Saat Mas Alan memberikan tiga tumpuk map merah dengan selebaran kertas didalamnya, Mitha langsung mengambil dan memasukkan datanya ke dalam komputer.
Dari satu menit sampai menjelang satu jam, Mitha baru menyelesaikan satu map merah yang isinya hanya 23 peserta yang hadir pada Grand Opening kemarin.
"Mas, ini peserta yang hadir GO kemarin, emang sebanyak ini?"
Mas Alan yang merasa terpanggil pun, bangkit, memutari kubikel miliknya, "Iya. Sera juga kok yang buat daftar hadirnya."
"Ser, seriusan sebanyak ini?"
"Iya, Mit. Itukan hampir perwakilan RS se-Jakarta, Bu Dirut tuh yang ngirim surat undangannya."
Mitha hampir mual membaca deretan nama yang ditulis latin, bukan! Ini bukan tulisan latin lagi, tapi tulisan ceker bebek! Sama sekali matanya nggak bisa baca sampai berulang-ulang juga mencari nama yang cocok di layar komputer.
"Kalo kebanyakan, masukin yang ikut dari unit RS kita dulu aja, yang lainnya bisa nyusul kok."

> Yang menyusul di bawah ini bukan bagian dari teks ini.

PPOHtex: Propanol transport via diffusion (extracellular to periplasm) | 1-Propanol [extracellular space] <-> 1-Propanol [periplasm] | several | - | ALHEKM_03453 or ALHEKM_06201 | -
PTAtex: Pentanoate transport via diffusion (extracellular to periplasm) | Pentanoate [extracellular space] <-> Pentanoate [periplasm] | several | - | ALHEKM_03453 or ALHEKM_06201 | -
PTSLAtexi: 6E  Octadec 6 enoic acid transport via facilitated irreversible diffusion  extracellular to periplasm | Petroselaidic acid [extracellular space] -> Petroselaidic acid [periplasm] | several | - | - | -
P_Xylt1: P xylene  outer membrane porin transport | P-methyltoluene [extracellular space] <-> P-methyltoluene [periplasm] | several | - | - | -
RHAP100tex: R 3 Hydroxyphenyl acid transport diffusion C100  extracellularperiplasm | 3 Hydroxy 10 phenyldecanoic acid [periplasm] <-> 3 Hydroxy 10 phenyldecanoic acid [extracellular space] | several | - | - | -
RHAP80tex: R 3 Hydroxyphenyl acid transport diffusion C80  extracellularperiplasm | 3 Hydroxy 8 phenyloctanoic acid [periplasm] <-> 3 Hydroxy 8 phenyloctanoic acid [extracellular space] | several | - | - | -
RHAP90tex: R 3 Hydroxyphenyl acid transport diffusion C90  extracellularperiplasm | 3 Hydroxy 9 phenylnonanoic acid [periplasm] <-> 3 Hydroxy 9 phenylnonanoic acid [extracellular space] | several | - | - | -
SALCHS4FEtonex: Salmochelin S4 Fe III transport via ton system extracellular | H+ [periplasm] + Salmochelin-S4-Fe-III [extracellular space] -> H+ [cytosol] + Salmochelin-S4-Fe-III [periplasm] | several | - | (ALHEKM_03130 and ALHEKM_06036) or (ALHEKM_02533 and ALHEKM_03130 and ALHEKM_06036) | -
SHEMEtonex: Siroheme ton dependend transport system  extracellular to periplasm | H+ [periplasm] + Siroheme [extracellular space] -> H+ [cytosol] + Siroheme [periplasm] | several | - | ALHEKM_02533 and ALHEKM_04339 and ALHEKM_06036 | -
TNTtex: Trinitrotoluene transport via diffusion  extracellular to periplasm  irreversible | 2 4 6 Trinitrotoluene [extracellular space] -> 2 4 6 Trinitrotoluene [periplasm] | several | - | - | -
TOLtex: Toluene  outer membrane porin transport | Toluene [extracellular space] <-> Toluene [periplasm] | several | - | ALHEKM_03453 or ALHEKM_06201 | -
TTRCYCtpp: Tetracycline transport via TolC system | H+ [periplasm] + Tetracycline [periplasm] -> H+ [cytosol] + Tetracycline [extracellular space] | several | - | (ALHEKM_01002 and ALHEKM_01003 and ALHEKM_01004) or (ALHEKM_01003 and ALHEKM_01004 and ALHEKM_02525) or (ALHEKM_01004 and ALHEKM_02525 and ALHEKM_07073) or (ALHEKM_05031 and ALHEKM_05032 and ALHEKM_05033) | -
URItex: Uridine transport via diffusion (extracellular to periplasm) | Uridine [extracellular space] <-> Uridine [periplasm] | several | - | - | -
NOVBCNtex: Novobiocin transport via diffusion (extracellular to periplasm) | Novobiocin [extracellular space] <-> Novobiocin [periplasm] | several | - | spontaneous | -
NOVBCNtpp: Novobiocin transport via TolC system | H+ [periplasm] + Novobiocin [periplasm] -> H+ [cytosol] + Novobiocin [extracellular space] | several | - | (ALHEKM_01003 and ALHEKM_01004 and ALHEKM_02525) or (ALHEKM_01004 and ALHEKM_02525 and ALHEKM_07073) | -

Genes: ALHEKM_03453, ALHEKM_06201, ALHEKM_01865, ALHEKM_01002, ALHEKM_01003, ALHEKM_01004, ALHEKM_02525, ALHEKM_07073, ALHEKM_05031, ALHEKM_05032, ALHEKM_05033, ALHEKM_04339, ALHEKM_06036, ALHEKM_03130, ALHEKM_03302, ALHEKM_04340, ALHEKM_06664, ALHEKM_02533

Mas Alan sangat dekat diantara Mitha dan Sera, ia sudah kami anggap seperti kakak kami sendiri. Segala perintah baiknya pun lantas dapat diterima oleh Staff Diklat yang hanya ada 5 orang termasuk dirinya.
KAMU SEDANG MEMBACA
Wedding Impossible [end]
Teen FictionSahabat katanya? Adakah pria dan wanita yang sahabatan selama bertahun-tahun tanpa melibatkan perasaan diantara mereka? Well, Paramitha Tribuana dapat dengan sombong mematahkan segala sesuatu yang mengatakan kalau bersahabat dengan lawan jenisnya...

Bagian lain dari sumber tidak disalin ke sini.